(Beginning of The input)

129. solute carrier ((6Z,9Z,12Z,15Z,18Z,21Z)-tetracosahexaenoylcarnitine)
   (6Z,9Z,12Z,15Z,18Z,21Z)-tetracosahexaenoylcarnitine [cytosol] + L-carnitine [endoplasmic reticulum] <-> (6Z,9Z,12Z,15Z,18Z,21Z)-tetracosahexaenoylcarnitine [endoplasmic reticulum] + L-carnitine [cytosol]
   Genes: CG6126

130. carnitine O-acetyltransferase ((6Z,9Z,12Z,15Z,18Z,21Z)-tetracosahexaenoyl-CoA), EC 2.3.1.7
   (6Z,9Z,12Z,15Z,18Z,21Z)-tetracosahexaenoyl-CoA + L-carnitine <-> (6Z,9Z,12Z,15Z,18Z,21Z)-tetracosahexaenoylcarnitine + CoA  (endoplasmic reticulum)
   Genes: CG5265 or CRAT

131. carnitine O-acetyltransferase (hexacosenoylcarnitine), EC 2.3.1.7
   CoA + hexacosenoylcarnitine <-> hexacosenoyl-CoA + L-carnitine  (endoplasmic reticulum)
   Genes: CG5265 or CRAT

Genes: CG6126, CG5265, CRAT, colt, whd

(End of The input)

An exact copy of all the entries is the required answer.

129. solute carrier ((6Z,9Z,12Z,15Z,18Z,21Z)-tetracosahexaenoylcarnitine)
   (6Z,9Z,12Z,15Z,18Z,21Z)-tetracosahexaenoylcarnitine [cytosol] + L-carnitine [endoplasmic reticulum] <-> (6Z,9Z,12Z,15Z,18Z,21Z)-tetracosahexaenoylcarnitine [endoplasmic reticulum] + L-carnitine [cytosol]
   Genes: CG6126

130. carnitine O-acetyltransferase ((6Z,9Z,12Z,15Z,18Z,21Z)-tetracosahexaenoyl-CoA), EC 2.3.1.7
   (6Z,9Z,12Z,15Z,18Z,21Z)-tetracosahexaenoyl-CoA + L-carnitine <-> (6Z,9Z,12Z,15Z,18Z,21Z)-tetracosahexaenoylcarnitine + CoA  (endoplasmic reticulum)
   Genes: CG5265 or CRAT

131. carnitine O-acetyltransferase (hexacosenoylcarnitine), EC 2.3.1.7
   CoA + hexacosenoylcarnitine <-> hexacosenoyl-CoA + L-carnitine  (endoplasmic reticulum)
   Genes: CG5265 or CRAT

Genes: CG6126, CG5265, CRAT, colt, whd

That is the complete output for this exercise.